Hare & Grace has quickly developed a loyal following in the CBD for both its fusion of traditional food and modern techniques by Ray Capaldi known as his «traderne» menu in addition to its top quality steaks and catering.

The eatery is open for both lunch and dinner and the mini bar serves snacks and meals throughout the day and Veneziano coffee from 10am. We have a large selection of boutique beers, wines and cocktails on offer. In 2011 we were awarded ‘Best New Restaurant’ by the Restaurant and Catering Awards.

History

Established in 2010.

Hare & Grace Eatery and Mini Bar occupies a blue stone butter factory (the former New York Tavern) at The Rialto in the heart of Melbourne on the corner Collins St and King St.

The stripped back interior is designed by Joost Baker, with arrangements of smoke bush hanging from the gabled ceilings and sketches of by artist Barry Drinan featuring on the walls.

Outside there is an open-​air terrace, flanked by an edible garden, with views of the city skyline and the Rialto Tower.

Meet the Business Owner

Ray C.

Business Owner

Ray has gained experience in the some of the finest hotels and restaurants in the world.
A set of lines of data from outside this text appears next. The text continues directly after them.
Nitrosobenzene (cpd04226) in ModelSEED biochemistry

formula C6H5NO, charge 0, mass 107.0; SMILES O=Nc1ccccc1; InChIKey NLRKCXQQSUWLCH-UHFFFAOYSA-N

Synonyms: NOB

KEGG C06876; MetaCyc NITROSOBENZENE; ChEBI 27986

Formed in:
- NADPH + H+ + Nitrobenzol => H2O + NADP + Nitrosobenzene (rxn03701, EC 1.7.1.-)
Consumed in:
- NADPH + H+ + Nitrosobenzene <=> NADP + N-Hydroxyarylamine (rxn03700, EC 1.7.1.-)
disease resistance protein
KEGG ortholog K13453
Symbol: PRF

Pathways:
- Plant-pathogen interaction (map04626)

References:
- Salmeron JM et al. Tomato Prf is a member of the leucine-rich repeat class of plant disease resistance genes and lies embedded within the Pto kinase gene cluster. Cell 86:123-33 (1996) PMID:8689679
Candidate Homo sapiens genes, from OCR of the figure and alias matching: AREG, IL6, IL22, IL21, SOAT1, STAT1, STAT2, STAT3, STAT4, STAT6, STAT5A, STAT5B, MIRLET7B, TGFB1, TGFB2, TGFB3, EPHB2, MAPK1, MAPK3, CD36, FAT1, SMAD3

Caption: Fibroblasts play a key role in excessive ECM deposition and stricture formation in IBD. Th17 cells and Stat3 signalling pathway drive fibrosis in IBD via activation of fibroblasts (a). AIEC suppresses let‐7b secretion from intestinal epithelial cells, leading to the transformation of intestinal macrophages into fibroblasts and intestinal fibrosis. NOD2 mutations contribute to the activation of fibroblasts and macrophages, potentially leading to development of strictures (b). HucMSCs and ISCs exhibit therapeutic effects in IBD‐related fibrosis by inhibiting proliferation, migration, and activation of fibroblasts and promoting tissue regeneration (c). Dysregulated lipid metabolism genes contribute to fibrogenesis in adipose tissue, and the FC3 subset of fibroblasts is associated with intestinal fibrosis. Additionally, stem cells promote fibrogenesis through modulation of lipid metabolism and fibroblast function (d). AIEC, adherent‐invasive Escherichia coli; HucMSCs, Human umbilical cord mesenchymal stem cells; IBD, inflammatory bowel disease; ISCs, intestinal stem cells
Paper: Intestinal strictures in Crohn's disease: An update from 2023. Zishan Liu, et al. United European Gastroenterol J. 2024 Jul;12(6). PMC11250166, F1
Pathway figure: Fibroblasts play a key role in excessive ECM deposition and stricture formation in IBD
TNFRSF17: innate immunity interactions
Curated in InnateDB. Organism: Homo sapiens.

- TNFSF13B interacts with TNFRSF17 (physical association). surface plasmon resonance, PMID 12571250; affinity chromatography technology, PMID 10908663
- TRAF5 interacts with TNFRSF17 (physical association). pull down, B cell, B-lymphoma cell line, PMID 20676093; affinity chromatography technology, PMID 20676093
- TRAF6 interacts with TNFRSF17 (physical association). pull down, B cell, B-lymphoma cell line, PMID 20676093; affinity chromatography technology, PMID 20676093
Caption: Schematic illustrating potential mechanism of action of KIN-281. Inhibition of BMX by the compound may be responsible for suppressing STAT3 activation through the PI3K pathway without affecting AKT. STAT3 activation leads to eIF2A phosphorylation and autophagy.
Paper: Small molecules inhibit STAT3 activation, autophagy, and cancer cell anchorage-independent growth. Donghui Zhou, et al. Bioorg Med Chem. 2017 Jun 15;25(12):2995-3005. PMC6668347, F6
Pathway figure: Schematic illustrating potential mechanism of action of KIN-281
Category: Scavenger receptor cysteine rich domain containing
Organism: Homo sapiens
Source: HGNC, mainclass

Members (28):
- CD163, CD163L1, CD5, CD5L, CD6, CFI, CORIN, DMBT1, HHIPL1, HPN, LGALS3BP, LOXL2, LOXL3, LOXL4, MARCO, MSR1, PGBD1, PRSS12, SCARA5, SCART1, SSC4D, SSC5D, TMPRSS13, TMPRSS15, TMPRSS2, TMPRSS3, TMPRSS4, TMPRSS5
SynGO synapse annotation of Ntrk3
Organism: Rattus norvegicus
Type: Gene Ontology causal activity model
Rationale: 7/11/2017 Pim Fig.3: "Immunofluorescence analysis also revealed TrkC immunoreactivity in a punctate pattern in neuropil of adult mouse brain. Moreover, TrkC puncta were apposed to VGLUT1 puncta but not to gephyrin puncta, as shown here for hippocampal CA1 region (Figures 3G-3I)." Fig.4: "PTPσ-Fc-coated beads that contacted dendrites induced clustering of endogenous dendritic TrkC with NMDA receptor subunit NR1 (Figure 4F)." - Based on the known transmembrane topology of the protein, the "integral component of ... membrane" term was chosen.. Experimental description: 7/11/2017 Pim - Species of cultured neurons is not explicitly stated in the paper. - Species of intact tissue is of mouse - Species of TrkC is rat species: "The cDNAs for full-length rat TrkCTK- ... were cloned by RT-PCR from a P11 rat brain cDNA library" Await species information ([e-mail address] , dd 7/11/2017) 8/11/2017 Pim - Authors responded: TrkC-Fc protein were purchased from R&D systems ( https://www.rndsystems.com/products/recombinant-human-trkc-fc-chimera-protein-cf_373-tc-cf ). Thus, it's a human TrkC. (We also used recombinant proteins of TrkCN366AT369A-Fc in Supplemental Figure S2. This mutated TrkC-Fc is based on rat TrkC (BC078844).) neuronal cultures, we used rat primary hippocampal neuron cultures. - The authors use a combination of rat cells, and human and rat TrkC. I annotate against the rat protein and cells.

Annotated activities:
1. activity of Ntrk3 [cell-based assay, confocal microscopy, immunodetection assay, over expression analysis: PMID 21262467]
   occurs in: postsynaptic membrane (part of glutamatergic synapse (part of hippocampal formation)) [PMID 21262467]

Gene products: Ntrk3
eif3ba (ZFIN:ZDB-GENE-030131-2748)
GO-CAM causal activity model. Organism: Danio rerio.

Annotated activities:
- eif3ba acts causally upstream of or within neural crest cell development [mutant phenotype: PMID 23791820]
- eif3ba acts causally upstream of or within heart rudiment development [mutant phenotype: PMID 23791820]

They include Gleneagles in Scotland, the Dorchester in London, the British Embassy in Moscow, the Park Lane Hong Kong and Hotel Sofitel Melbourne to name a few. Through professional association and a growing vision for a «back to basics» approach to the industry, Ray opened Fenix in 2001 to wide acclaim.

In November 2010 he moved to his latest venture, Hare and Grace Eatery and Minibar on Collins St.

Some of Rays major achievements also include being awarded three Chef’s Hats in The Age Food Guide, establishment of the Sofitel Cooking Academy and winning the Scottish Chef of the Year award in 1992 being named and Young UK Chef of the Year in 1985 and representing the UK in the culinary Olympics in Osaka.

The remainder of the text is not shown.